§ Recorded data
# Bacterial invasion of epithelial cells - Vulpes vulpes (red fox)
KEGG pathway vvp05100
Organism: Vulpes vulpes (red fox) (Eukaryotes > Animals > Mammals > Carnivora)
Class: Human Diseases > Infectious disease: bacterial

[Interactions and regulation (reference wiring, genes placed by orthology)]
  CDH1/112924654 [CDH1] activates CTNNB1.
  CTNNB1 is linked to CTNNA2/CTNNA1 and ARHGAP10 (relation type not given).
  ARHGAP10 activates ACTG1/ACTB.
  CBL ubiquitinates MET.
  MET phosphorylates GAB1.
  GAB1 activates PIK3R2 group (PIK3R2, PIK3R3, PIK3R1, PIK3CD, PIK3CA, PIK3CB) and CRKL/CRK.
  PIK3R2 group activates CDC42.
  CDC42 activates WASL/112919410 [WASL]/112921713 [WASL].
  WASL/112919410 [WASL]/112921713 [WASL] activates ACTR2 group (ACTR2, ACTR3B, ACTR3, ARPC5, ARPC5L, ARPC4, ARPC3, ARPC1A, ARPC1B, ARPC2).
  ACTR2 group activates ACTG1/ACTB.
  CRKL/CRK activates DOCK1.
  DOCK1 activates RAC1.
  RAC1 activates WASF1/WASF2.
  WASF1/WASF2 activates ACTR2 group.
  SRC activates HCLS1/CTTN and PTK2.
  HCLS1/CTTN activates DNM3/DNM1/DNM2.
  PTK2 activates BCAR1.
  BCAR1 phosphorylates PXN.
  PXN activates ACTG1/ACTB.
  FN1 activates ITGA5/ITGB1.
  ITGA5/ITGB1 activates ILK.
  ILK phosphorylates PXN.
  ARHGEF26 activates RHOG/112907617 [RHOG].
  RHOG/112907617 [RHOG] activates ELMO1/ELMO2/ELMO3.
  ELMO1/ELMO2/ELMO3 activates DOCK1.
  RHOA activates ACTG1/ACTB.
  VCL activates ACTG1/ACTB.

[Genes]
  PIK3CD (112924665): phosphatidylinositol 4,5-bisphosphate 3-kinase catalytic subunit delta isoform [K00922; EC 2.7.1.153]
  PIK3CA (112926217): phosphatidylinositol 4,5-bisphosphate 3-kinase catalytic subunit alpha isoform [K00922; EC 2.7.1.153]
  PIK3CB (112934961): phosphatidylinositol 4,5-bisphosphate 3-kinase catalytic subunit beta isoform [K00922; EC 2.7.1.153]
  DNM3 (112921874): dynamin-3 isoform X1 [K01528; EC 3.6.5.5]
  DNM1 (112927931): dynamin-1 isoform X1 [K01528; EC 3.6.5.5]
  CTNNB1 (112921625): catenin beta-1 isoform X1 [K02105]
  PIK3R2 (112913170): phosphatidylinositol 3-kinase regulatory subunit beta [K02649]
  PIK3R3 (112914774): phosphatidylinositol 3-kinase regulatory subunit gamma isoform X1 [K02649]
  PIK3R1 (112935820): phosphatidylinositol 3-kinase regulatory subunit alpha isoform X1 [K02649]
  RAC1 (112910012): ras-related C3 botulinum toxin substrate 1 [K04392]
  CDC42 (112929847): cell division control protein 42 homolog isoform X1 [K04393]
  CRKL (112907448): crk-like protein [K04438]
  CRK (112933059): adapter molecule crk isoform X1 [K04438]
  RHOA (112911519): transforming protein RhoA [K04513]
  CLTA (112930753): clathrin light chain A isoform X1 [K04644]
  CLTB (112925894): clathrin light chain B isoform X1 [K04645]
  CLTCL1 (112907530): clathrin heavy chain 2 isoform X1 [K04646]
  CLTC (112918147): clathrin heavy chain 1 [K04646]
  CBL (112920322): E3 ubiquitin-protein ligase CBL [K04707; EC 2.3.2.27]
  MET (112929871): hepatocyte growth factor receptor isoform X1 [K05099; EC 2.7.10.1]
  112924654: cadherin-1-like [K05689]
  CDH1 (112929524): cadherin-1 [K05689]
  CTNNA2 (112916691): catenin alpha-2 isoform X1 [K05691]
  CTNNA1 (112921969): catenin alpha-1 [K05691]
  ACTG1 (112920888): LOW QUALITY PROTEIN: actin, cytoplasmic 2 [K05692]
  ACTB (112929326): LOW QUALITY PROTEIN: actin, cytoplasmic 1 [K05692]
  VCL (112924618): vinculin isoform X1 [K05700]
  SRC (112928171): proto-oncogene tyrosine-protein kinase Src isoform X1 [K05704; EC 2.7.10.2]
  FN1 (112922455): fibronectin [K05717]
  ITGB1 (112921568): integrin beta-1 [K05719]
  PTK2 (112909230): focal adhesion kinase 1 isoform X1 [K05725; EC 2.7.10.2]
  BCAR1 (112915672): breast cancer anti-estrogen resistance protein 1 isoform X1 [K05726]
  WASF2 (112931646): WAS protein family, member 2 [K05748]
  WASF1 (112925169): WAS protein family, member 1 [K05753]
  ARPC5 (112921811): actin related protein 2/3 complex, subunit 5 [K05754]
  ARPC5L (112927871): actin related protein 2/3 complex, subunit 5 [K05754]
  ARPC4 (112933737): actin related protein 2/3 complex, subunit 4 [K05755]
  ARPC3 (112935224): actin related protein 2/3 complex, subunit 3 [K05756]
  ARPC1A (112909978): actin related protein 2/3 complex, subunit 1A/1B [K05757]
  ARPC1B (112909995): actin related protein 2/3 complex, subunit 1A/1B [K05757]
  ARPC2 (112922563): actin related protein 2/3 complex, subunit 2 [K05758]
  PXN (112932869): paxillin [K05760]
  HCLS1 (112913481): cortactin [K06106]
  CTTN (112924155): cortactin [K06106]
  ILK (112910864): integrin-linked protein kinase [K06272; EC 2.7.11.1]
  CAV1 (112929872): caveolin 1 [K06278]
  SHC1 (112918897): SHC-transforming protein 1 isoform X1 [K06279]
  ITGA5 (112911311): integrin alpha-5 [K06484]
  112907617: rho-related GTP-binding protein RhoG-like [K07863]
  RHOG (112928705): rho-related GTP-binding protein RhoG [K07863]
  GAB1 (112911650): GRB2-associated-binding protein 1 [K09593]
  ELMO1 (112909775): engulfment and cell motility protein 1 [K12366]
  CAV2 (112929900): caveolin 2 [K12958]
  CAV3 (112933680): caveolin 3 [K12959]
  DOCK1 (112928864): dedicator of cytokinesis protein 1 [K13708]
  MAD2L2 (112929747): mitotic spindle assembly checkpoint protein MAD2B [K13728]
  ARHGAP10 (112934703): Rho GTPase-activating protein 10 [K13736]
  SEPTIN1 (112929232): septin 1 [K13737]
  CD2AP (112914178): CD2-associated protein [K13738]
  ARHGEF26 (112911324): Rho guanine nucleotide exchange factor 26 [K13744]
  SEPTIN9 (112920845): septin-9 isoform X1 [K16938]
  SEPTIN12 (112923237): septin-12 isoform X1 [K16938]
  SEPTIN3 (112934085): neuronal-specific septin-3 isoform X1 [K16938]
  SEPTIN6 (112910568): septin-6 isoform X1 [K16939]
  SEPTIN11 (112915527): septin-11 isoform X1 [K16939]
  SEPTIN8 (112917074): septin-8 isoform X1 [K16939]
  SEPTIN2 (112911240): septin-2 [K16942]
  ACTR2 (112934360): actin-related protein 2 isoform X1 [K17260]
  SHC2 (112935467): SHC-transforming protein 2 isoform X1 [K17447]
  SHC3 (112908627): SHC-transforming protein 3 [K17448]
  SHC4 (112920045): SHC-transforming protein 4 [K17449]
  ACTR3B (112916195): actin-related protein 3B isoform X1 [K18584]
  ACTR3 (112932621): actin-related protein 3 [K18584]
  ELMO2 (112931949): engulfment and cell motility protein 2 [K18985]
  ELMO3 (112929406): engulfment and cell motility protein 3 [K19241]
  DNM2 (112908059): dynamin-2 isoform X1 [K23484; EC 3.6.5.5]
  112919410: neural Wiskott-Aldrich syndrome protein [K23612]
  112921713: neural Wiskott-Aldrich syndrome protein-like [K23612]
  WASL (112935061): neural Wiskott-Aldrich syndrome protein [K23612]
* * *
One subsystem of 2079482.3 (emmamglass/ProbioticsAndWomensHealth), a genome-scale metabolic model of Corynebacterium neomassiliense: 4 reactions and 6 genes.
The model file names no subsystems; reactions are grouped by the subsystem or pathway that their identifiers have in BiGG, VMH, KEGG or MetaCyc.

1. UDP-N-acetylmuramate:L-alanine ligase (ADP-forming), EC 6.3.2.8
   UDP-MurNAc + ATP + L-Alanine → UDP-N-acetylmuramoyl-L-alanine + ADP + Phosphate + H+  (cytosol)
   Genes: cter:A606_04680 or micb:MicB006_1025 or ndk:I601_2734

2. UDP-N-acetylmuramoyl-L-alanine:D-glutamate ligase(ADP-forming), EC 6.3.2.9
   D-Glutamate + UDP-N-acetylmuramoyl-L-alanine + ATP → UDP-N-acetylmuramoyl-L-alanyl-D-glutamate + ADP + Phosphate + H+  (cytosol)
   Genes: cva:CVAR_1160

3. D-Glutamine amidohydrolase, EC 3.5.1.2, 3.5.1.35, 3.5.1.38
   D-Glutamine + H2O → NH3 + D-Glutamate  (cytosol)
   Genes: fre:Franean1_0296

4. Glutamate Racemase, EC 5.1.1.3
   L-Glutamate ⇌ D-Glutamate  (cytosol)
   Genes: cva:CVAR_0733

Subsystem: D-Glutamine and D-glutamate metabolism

§ Work order
Using the data above, extract exactly the lines from the one that holds "SEPTIN1 (112929232): septin 1 [K13737]" to the one that holds "WASL (112935061): neural", both ends included, and no others.

§ Expected answer
  SEPTIN1 (112929232): septin 1 [K13737]
  CD2AP (112914178): CD2-associated protein [K13738]
  ARHGEF26 (112911324): Rho guanine nucleotide exchange factor 26 [K13744]
  SEPTIN9 (112920845): septin-9 isoform X1 [K16938]
  SEPTIN12 (112923237): septin-12 isoform X1 [K16938]
  SEPTIN3 (112934085): neuronal-specific septin-3 isoform X1 [K16938]
  SEPTIN6 (112910568): septin-6 isoform X1 [K16939]
  SEPTIN11 (112915527): septin-11 isoform X1 [K16939]
  SEPTIN8 (112917074): septin-8 isoform X1 [K16939]
  SEPTIN2 (112911240): septin-2 [K16942]
  ACTR2 (112934360): actin-related protein 2 isoform X1 [K17260]
  SHC2 (112935467): SHC-transforming protein 2 isoform X1 [K17447]
  SHC3 (112908627): SHC-transforming protein 3 [K17448]
  SHC4 (112920045): SHC-transforming protein 4 [K17449]
  ACTR3B (112916195): actin-related protein 3B isoform X1 [K18584]
  ACTR3 (112932621): actin-related protein 3 [K18584]
  ELMO2 (112931949): engulfment and cell motility protein 2 [K18985]
  ELMO3 (112929406): engulfment and cell motility protein 3 [K19241]
  DNM2 (112908059): dynamin-2 isoform X1 [K23484; EC 3.6.5.5]
  112919410: neural Wiskott-Aldrich syndrome protein [K23612]
  112921713: neural Wiskott-Aldrich syndrome protein-like [K23612]
  WASL (112935061): neural Wiskott-Aldrich syndrome protein [K23612]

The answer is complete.